There are two reasons to go through the optional Eureka dungeon. The first is this shop at the top that sells Shurikens. As a bonus, there is a free healing spring in the area.
The other reason is to gain the ultimate jobs. That “every weapon” is a lie; they can’t equip the Onion Sword.
This woman blows my mind, so she got her picture up.
We’re stuck now; time to go fight Xande.
Xande actually wiped me out, so I went and leveled up in the Crystal Tower.
During the leveling, I got an Onion Sword by defeating a Red Dragon! Too bad no one can use it.
Here’s the final boss, but this is the first battle that’s just storyline and we’re supposed to lose.
Eight people, and every single one is wearing red. It’s like going to a Cardinals game. Sara is making sure we can’t return, of course.

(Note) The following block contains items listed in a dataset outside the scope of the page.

12. 2-dehydro-3-deoxy-D-gluconate-6-phosphate D-glyceraldehyde-3-phosphate-lyase (rxn03884_c0), EC 4.1.2.14
   2-Keto-3-deoxy-6-phosphogluconate <=> Pyruvate + Glyceraldehyde3-phosphate  (cytosol)
   Genes: mca_mca_bin_89263_contig_114312_2_949
   KEGG R05605; MetaNetX MNXR97897

13. PDH2 (rxn10951_c0), EC 1.2.7.1, 1.2.7.2
   2 H+ + Pyruvate + CoA + FMN => CO2 + Acetyl-CoA + FMNH2  (cytosol)
   Genes: mca_mca_bin_89263_contig_136503_1216_2

14. D-glyceraldehyde-3-phosphate aldose-ketose-isomerase (rxn00747_c0), EC 5.3.1.1
   Glyceraldehyde3-phosphate <=> Glycerone-phosphate  (cytosol)
   Genes: mca_mca_bin_89263_contig_71911_12_755
   KEGG R01015; MetaNetX MNXR104918

15. D-fructose-1,6-bisphosphate D-glyceraldehyde-3-phosphate-lyase (glycerone-phosphate-forming) (rxn00786_c0), EC 4.1.2.13, 4.1.2.7
   D-fructose-1,6-bisphosphate <=> Glyceraldehyde3-phosphate + Glycerone-phosphate  (cytosol)
   Genes: mca_mca_bin_89263_contig_86435_468_1517
   KEGG R01068; MetaNetX MNXR99459

16. Sedoheptulose 1,7-bisphosphate D-glyceraldehyde-3-phosphate-lyase (rxn01334_c0), EC 4.1.2.13, 4.1.2.7
   Sedoheptulose 1,7-bisphosphate <=> Glycerone-phosphate + D-Erythrose4-phosphate  (cytosol)
   Genes: mca_mca_bin_89263_contig_86435_468_1517
   KEGG R01829; MetaNetX MNXR99461

17. D-Fructose 1-phosphate D-glyceraldehyde-3-phosphate-lyase (rxn01870_c0), EC 4.1.2.13, 4.1.2.7
   D-fructose-1-phosphate <=> Glycerone-phosphate + D-Glyceraldehyde  (cytosol)
   Genes: mca_mca_bin_89263_contig_86435_468_1517
   KEGG R02568; MetaNetX MNXR99460

18. beta-D-fructose-1,6-bisphosphate D-glyceraldehyde-3-phosphate-lyase (glycerone-phosphate-forming) (rxn15116_c0), EC 4.1.2.13, 4.1.2.7
   1,6-di-O-phosphonato-beta-D-fructofuranose <=> Glyceraldehyde3-phosphate + Glycerone-phosphate  (cytosol)
   Genes: mca_mca_bin_89263_contig_86435_468_1517

19. 2-oxobutanoate:ferredoxin 2-oxidoreductase (CoA-propionylating) (rxn05940_c0), EC 1.2.7.1, 1.2.7.2
   CoA + 2-Oxobutyrate + 2 Oxidizedferredoxin => H+ + CO2 + 2 Reducedferredoxin + Propionyl-CoA  (cytosol)
   Genes: mca_mca_bin_89263_contig_136503_1216_2 and mca_mca_bin_89263_contig_138312_1075_2877

20. Formylmethanofuran:(acceptor) oxidoreductase (rxn06294_c0), EC 1.2.99.5
   H+ + CO2 + 2 Reducedferredoxin + Methanofuran => H2O + 2 Oxidizedferredoxin + Formylmethanofuran  (cytosol)
   Genes: mca_mca_bin_89263_contig_126909_3131_2406

21. 2-phospho-D-glycerate hydro-lyase (phosphoenolpyruvate-forming) (rxn00459_c0), EC 4.2.1.11
   2-Phospho-D-glycerate <=> H2O + Phosphoenolpyruvate  (cytosol)
   Genes: mca_mca_bin_89263_contig_77575_2934_3548
   KEGG R00658; MetaNetX MNXR97932

22. Glycolate:NAD+ oxidoreductase (rxn00512_c0), EC 1.1.1.29
   NAD + Glycolate => H+ + NADH + Glyoxalate  (cytosol)
   Genes: mca_mca_bin_89263_contig_165578_1422_514
   KEGG R00717; MetaNetX MNXR100331

23. ATP:D-fructose-6-phosphate 1-phosphotransferase (rxn00545_c0), EC 2.7.1.11
   ATP + D-fructose-6-phosphate => H+ + ADP + D-fructose-1,6-bisphosphate  (cytosol)
   Genes: mca_mca_bin_89263_contig_21602_49_1221
   KEGG R00756; MetaNetX MNXR106666

24. CTP:D-fructose-6-phosphate 1-phosphotransferase (rxn00554_c0), EC 2.7.1.11
   CTP + D-fructose-6-phosphate => H+ + D-fructose-1,6-bisphosphate + CDP  (cytosol)
   Genes: mca_mca_bin_89263_contig_21602_49_1221
   KEGG R00767; MetaNetX MNXR106674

Not counting the door above, the Dark World is divided into quadrants. Each quadrant has a tough boss at the end and they must be defeated to take on Dark Cloud through the upper door.
This is one of those bosses. This one drops Meteors every four rounds. Yay.

Final Opinion: I really like this game, but the marathon dungeons, back attacks, and run penalty really hurt the experience. The final dungeons area wasn’t thought out very well, either.